Stored data entries:
"""

Butanoate metabolism in Listeria monocytogenes
Subsystem of Listeria_monocytogenes_FSL_R2_561 (opencobra/cobratoolbox), a genome-scale metabolic model of Listeria monocytogenes. It holds 5 reactions and 3 genes.

1. Acetyl-CoA:acetoacetyl-CoA transferase, reversible (ACACCTr)
   Acetoacetyl-CoA + acetate <-> acetoacetate + Acetyl-CoA  (cytosol)
   Genes: 393126.8.peg.2260

2. acetoin dehydrogenase complex (ACTNDH)
   (R)-Acetoin + CoA + NAD+ <-> acetaldehyde + Acetyl-CoA + H+ + NADH  (cytosol)

3. Acetyl-CoA:butyrate-CoA transferase, reversible (BUTCTr)
   acetate + Butanoyl-CoA <-> Acetyl-CoA + butyrate  (cytosol)
   Genes: 393126.8.peg.2260

4. Butyrate kinase, reversible (BUTKr), EC 2.7.2.7
   ATP + butyrate <-> ADP + Butanoyl phosphate  (cytosol)
   Genes: 393126.8.peg.1447

5. acetolactate decarboxylase (ACLDC), EC 4.1.1.5
   (S)-2-Acetolactate + H+ -> (R)-Acetoin + CO2  (cytosol)
   Genes: 393126.8.peg.2078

"""

#### [TASK DIRECTIONS]
Once the line with "(S)-2-Acetolactate + H+" has been found in the records above, retype it and every line after it exactly, and include nothing else.

#### [PROBLEM SOLUTION]
   (S)-2-Acetolactate + H+ -> (R)-Acetoin + CO2  (cytosol)
   Genes: 393126.8.peg.2078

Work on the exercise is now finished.